Electronic invoicing requirements are one example of markets’ heightening focus on tax compliance. While eInvoicing can promote the goal of seamless data streams, and increase access to important information for procure-to-pay processes, eInvoice mandates emerge as the result of government efforts to heighten visibility of trade and transactions, and to ensure taxes are being paid.

Today, he said, half-a-trillion euros are lost in the global VAT gap as a result of fraud, error and tax evasion. Van Der Valk pointed to Italy’s recent eInvoice mandate to address its gap in VAT payments, worth more than $39 billion. The initiative involves mandating the use of standardized, electronic invoices, as well as integration with online tax platforms to automate the exchange of buyer and supplier data.

Corporates’ traditional compliance solutions, he said, were not made to handle such complex technological requirements.

The ‘Third Trading Partner’

The result of these intensifying tax mandates means organizations must approach tax authorities as, what Van Der Valk described as, the “third trading partner,” a figure that is now a critical part of the procurement process, and of the buyer-supplier relationship.

To support that addition to the supply chain, though, data integration is essential. Van Der Valk said the market is moving toward the requirement of real-time tax checks in many areas of the enterprise, including accounts payable, enterprise resource planning (ERP), order-to-cash, procure-to-pay and supply chain management systems.

“Now, all of these systems and processes must be in perfect alignment to ensure there are no gaps or discrepancies that will trigger government scrutiny, or stop supply chains from moving,” he said.

The constant fluctuation of tax authorities’ specifications and regulations makes achieving this level of data integration, and tax compliance overall, even more difficult.

Globalizing supply chains adds an extra layer of complexity, of course. Today, organizations will often approach this challenge by enabling local authorities to link into vendors’ systems directly — in essence, letting their suppliers handle the compliance burden. Van Der Valk warned that this could backfire, leading to a “patchwork” of siloed processes and local systems.

Audit Targets

The digitization of procure-to-pay processes, and of tax authorities’ regulatory efforts, has cracked open organizations’ compliance risk exposure even further.

“Think about all of those invoices that companies have digitized over the past decade,” said Van Der Valk. “They are now audit targets.”

Tax regulators can trace organizations’ financial activity back years, and impose penalties that range from fines to forced shutdown of company operations, he added. Due to the awareness of the full risk of tax noncompliance in the procurement process, businesses are facing major risks — including the threat of “losing control over their own digital transactions.”

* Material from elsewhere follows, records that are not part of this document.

128 (SBRG/bigg_models): Arginine and Proline Metabolism
Organism: an organism or community that the file does not name
41 reactions and 41 genes.

1. Acetylornithine deacetylase (ACODA), EC 3.5.1.14, 3.5.1.16
   H2O + N2-Acetyl-L-ornithine → Acetate + Ornithine  (cytosol)
   Genes: ECDH10B_4145

2. Ornithine carbamoyltransferase (OCBT), EC 2.1.3.3
   Carbamoyl phosphate + Ornithine ⇌ Phosphate + L-Citrulline + H+  (cytosol)
   Genes: ECDH10B_4447 or ECDH10B_0261

3. Argininosuccinate synthase (ARGSS), EC 6.3.4.5
   L-Aspartate + ATP + L-Citrulline → H+ + N(omega)-(L-Arginino)succinate + AMP + Diphosphate  (cytosol)
   Genes: ECDH10B_3346

4. Argininosuccinate lyase (ARGSL), EC 4.3.2.1
   N(omega)-(L-Arginino)succinate ⇌ Fumarate + L-Arginine  (cytosol)
   Genes: ECDH10B_4148

5. Arginine decarboxylase (ARGDC), EC 4.1.1.19
   L-Arginine + H+ → CO2 + Agmatine  (cytosol)
   Genes: adiA

6. Agmatinase (AGMT), EC 3.5.3.11
   H2O + Agmatine → Urea + Putrescine  (cytosol)
   Genes: ECDH10B_3112

7. Putrescine Transaminase (PTRCTA), EC 2.6.1.29, 2.6.1.82
   Putrescine + 2-Oxoglutarate → L-Glutamate + 4-Aminobutanal  (cytosol)
   Genes: ECDH10B_3248

8. Aminobutyraldehyde dehydrogenase (ABUTD), EC 1.2.1.-, 1.2.1.19, 1.2.1.3
   4-Aminobutanal + H2O + NAD+ → NADH + 4-Aminobutanoate + 2 H+  (cytosol)
   Genes: ECDH10B_1574

9. 4-aminobutyrate transaminase (ABTA), EC 2.6.1.19
   2-Oxoglutarate + 4-Aminobutanoate → L-Glutamate + Succinic semialdehyde  (cytosol)
   Genes: ECDH10B_2829 or ECDH10B_1419

10. N-acetylglutamate synthase (ACGS), EC 2.3.1.1
   Acetyl-CoA + L-Glutamate → N-Acetyl-L-glutamate + CoA + H+  (cytosol)
   Genes: ECDH10B_2988

11. Acetylglutamate kinase (ACGK), EC 2.7.2.8
   ATP + N-Acetyl-L-glutamate → N-Acetyl-L-glutamyl 5-phosphate + ADP  (cytosol)
   Genes: ECDH10B_4147

12. N-acetyl-g-glutamyl-phosphate reductase (AGPR), EC 1.2.1.38
   NADP+ + Phosphate + N-Acetyl-L-glutamate 5-semialdehyde ⇌ N-Acetyl-L-glutamyl 5-phosphate + NADPH + H+  (cytosol)
   Genes: ECDH10B_4146

13. Acetylornithine transaminase (ACOTA), EC 2.6.1.11
   N2-Acetyl-L-ornithine + 2-Oxoglutarate ⇌ L-Glutamate + N-Acetyl-L-glutamate 5-semialdehyde  (cytosol)
   Genes: ECDH10B_1886 or ECDH10B_3535

14. N-acetylornithine deacetylase (NACODA)
   H2O + N-Acetyl-L-glutamate 5-semialdehyde → Acetate + L-Glutamate 5-semialdehyde  (cytosol)
   Genes: ECDH10B_4145

15. L-glutamate 5-semialdehyde dehydratase (spontaneous) (G5SADs)
   L-Glutamate 5-semialdehyde → 1-Pyrroline-5-carboxylate + H+ + H2O  (cytosol)
   Genes: spontaneous

16. 1-pyrroline-5-carboxylate dehydrogenase (P5CD), EC 1.2.1.88, 1.5.1.12
   NAD+ + 2 H2O + 1-Pyrroline-5-carboxylate → L-Glutamate + H+ + NADH  (cytosol)
   Genes: ECDH10B_1086

17. Glutamate 5-kinase (GLU5K), EC 2.7.2.11
   L-Glutamate + ATP → L-Glutamate 5-phosphate + ADP  (cytosol)
   Genes: ECDH10B_0224

18. Glutamate-5-semialdehyde dehydrogenase (G5SD), EC 1.2.1.41
   NADPH + L-Glutamate 5-phosphate + H+ → NADP+ + L-Glutamate 5-semialdehyde + Phosphate  (cytosol)
   Genes: ECDH10B_0225

19. 2-keto-4-methylthiobutyrate transamination (UNK3), EC 2.6.1.5, 2.6.1.57
   2-keto-4-methylthiobutyrate + L-Glutamate → 2-Oxoglutarate + L-Methionine  (cytosol)
   Genes: ECDH10B_4243

20. Succinylornithine transaminase (SOTA), EC 2.6.1.81
   2-Oxoglutarate + N2-Succinyl-L-ornithine → N2-Succinyl-L-glutamate 5-semialdehyde + L-Glutamate  (cytosol)
   Genes: ECDH10B_1886

21. Succinylglutamic semialdehyde dehydrogenase (SGSAD), EC 1.2.1.71
   N2-Succinyl-L-glutamate 5-semialdehyde + NAD+ + H2O → NADH + 2 H+ + N2-Succinyl-L-glutamate  (cytosol)
   Genes: ECDH10B_1884

22. Succinylglutamate desuccinylase (SGDS), EC 3.5.1.96
   H2O + N2-Succinyl-L-glutamate → Succinate + L-Glutamate  (cytosol)
   Genes: ECDH10B_1882

23. Pyrroline-5-carboxylate reductase (P5CR), EC 1.5.1.2
   1-Pyrroline-5-carboxylate + NADPH + 2 H+ → NADP+ + L-Proline  (cytosol)
   Genes: ECDH10B_0343

24. Proline dehydrogenase (PROD2), EC 1.5.-.-, 1.5.99.8
   FAD + L-Proline → FADH2 + 1-Pyrroline-5-carboxylate + H+  (cytosol)
   Genes: ECDH10B_1086

25. Gamma-hydroxybutyrate dehydrogenase (NADH) (GHBDHx), EC 1.1.1.61
   Succinic semialdehyde + NADH + H+ ⇌ NAD+ + gamma-hydroxybutyrate  (cytosol)
   Genes: ECDH10B_4072

26. Succinate-semialdehyde dehydrogenase (NAD) (SSALx), EC 1.2.1.16, 1.2.1.24
   NAD+ + H2O + Succinic semialdehyde → 2 H+ + Succinate + NADH  (cytosol)
   Genes: ECDH10B_1656

27. Succinate-semialdehyde dehydrogenase (NADP) (SSALy), EC 1.2.1.16, 1.2.1.79
   NADP+ + Succinic semialdehyde + H2O → NADPH + Succinate + 2 H+  (cytosol)
   Genes: gabD or ECDH10B_1656

28. Spermidine synthase (SPMS), EC 2.5.1.16
   S-Adenosylmethioninamine + Putrescine → Spermidine + 5-Methylthioadenosine + H+  (cytosol)
   Genes: ECDH10B_0101

29. Methylthioadenosine nucleosidase (MTAN), EC 3.2.2.16, 3.2.2.9
   H2O + 5-Methylthioadenosine → 5-Methylthio-D-ribose + Adenine  (cytosol)
   Genes: ECDH10B_0139

30. Glutathionylspermidine synthetase (GSPMDS), EC 6.3.1.8, 6.3.1.9
   Spermidine + ATP + Reduced glutathione → Glutathionylspermidine + ADP + Phosphate + H+  (cytosol)
   Genes: ECDH10B_3165

31. Glutathionylspermidine amidase (GSPMDA), EC 3.5.1.-, 3.5.1.78
   Glutathionylspermidine + H2O → Spermidine + Reduced glutathione  (cytosol)
   Genes: ECDH10B_3165

32. Spermidine acetyltransferase (SPMDAT1), EC 2.3.1.57
   Acetyl-CoA + Spermidine → CoA + H+ + N1-Acetylspermidine  (cytosol)
   Genes: ECDH10B_1717

33. Spermidine acetyltransferase (N8) (SPMDAT2), EC 2.3.1.57, 2.6.1.29
   Acetyl-CoA + Spermidine → CoA + H+ + N8-Acetylspermidine  (cytosol)
   Genes: ECDH10B_1717

34. Arginine succinyltransferase (AST), EC 2.3.1.109
   Succinyl-CoA + L-Arginine → N2-Succinyl-L-arginine + CoA + H+  (cytosol)
   Genes: ECDH10B_1885

35. Succinylarginine dihydrolase (SADH), EC 3.5.3.23
   N2-Succinyl-L-arginine + 2 H2O + 2 H+ → 2 Ammonium + N2-Succinyl-L-ornithine + CO2  (cytosol)
   Genes: ECDH10B_1883

36. Ornithine Decarboxylase (ORNDC), EC 4.1.1.17
   Ornithine + H+ → Putrescine + CO2  (cytosol)
   Genes: ECDH10B_3148

37. Adenosylmethionine decarboxylase (ADMDC), EC 4.1.1.50
   S-Adenosyl-L-methionine + H+ → CO2 + S-Adenosylmethioninamine  (cytosol)
   Genes: ECDH10B_0100

38. Aminopropylcadaverine synthase (APCS), EC 2.5.1, 2.5.1.16
   S-Adenosylmethioninamine + 1,5-Diaminopentane → N-3-aminopropyl-1,5-diaminopentane + H+ + 5-Methylthioadenosine  (cytosol)
   Genes: ECDH10B_0101

39. Aminopeptidase (pro-gly) (AMPTASEPG)
   H2O + L-Prolinylglycine → L-Proline + Glycine  (cytosol)
   Genes: ECDH10B_4453 or ECDH10B_0219 or ECDH10B_2690 or ECDH10B_1002

40. Arginine decarboxylase (ARGDCpp), EC 4.1.1.19
   L-Arginine + H+ → Agmatine + CO2  (periplasm)
   Genes: ECDH10B_3113

41. Carbamoyl-phosphate synthase (glutamine-hydrolysing) (CBPS), EC 6.3.5.5
   Bicarbonate + 2 ATP + L-Glutamine + H2O → 2 ADP + Carbamoyl phosphate + Phosphate + L-Glutamate + 2 H+  (cytosol)
   Genes: ECDH10B_0033 and ECDH10B_0034

Genes: ECDH10B_2829, ECDH10B_1419, ECDH10B_1574, ECDH10B_4147, ECDH10B_2988, ECDH10B_4145, ECDH10B_1886, ECDH10B_3535, ECDH10B_0100, ECDH10B_3112, ECDH10B_4146, ECDH10B_4453, ECDH10B_0219, ECDH10B_2690, ECDH10B_1002, ECDH10B_0101, adiA, ECDH10B_3113, ECDH10B_4148, ECDH10B_3346, ECDH10B_1885, ECDH10B_0033, ECDH10B_0034, ECDH10B_0225, ECDH10B_4072, ECDH10B_0224, ECDH10B_3165, ECDH10B_0139, ECDH10B_4447, ECDH10B_0261, ECDH10B_3148, ECDH10B_1086, ECDH10B_0343, ECDH10B_3248, ECDH10B_1883, ECDH10B_1882, ECDH10B_1884, ECDH10B_1717, ECDH10B_1656, gabD, ECDH10B_4243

These tax mandates are, in essence, forcing organizations to move forward in their digitization efforts by adopting eInvoicing and electronic data capabilities. While that can be viewed as a challenge, businesses can see that requirement as an opportunity.

In the case of cross-border tax compliance, for instance, taking a global approach means a business can deploy real-time data integrations and controls over their financial information to not only maintain compliance across borders, but to further their own digital transformations, said Van Der Valk. Tax burdens also present an open door for organizations to knock down siloes and promote cross-department collaboration, too.

Today, and in the years ahead, there will be a “mission-critical responsibility” to take a proactive stance on tax compliance, or face financial and operational losses. Yet, beyond maintaining compliance, this “paradigm shift,” Van Der Valk noted, presents the chance to transform procure-to-pay operations for the better.

“Tax should not be dictating how you run your business,” he said.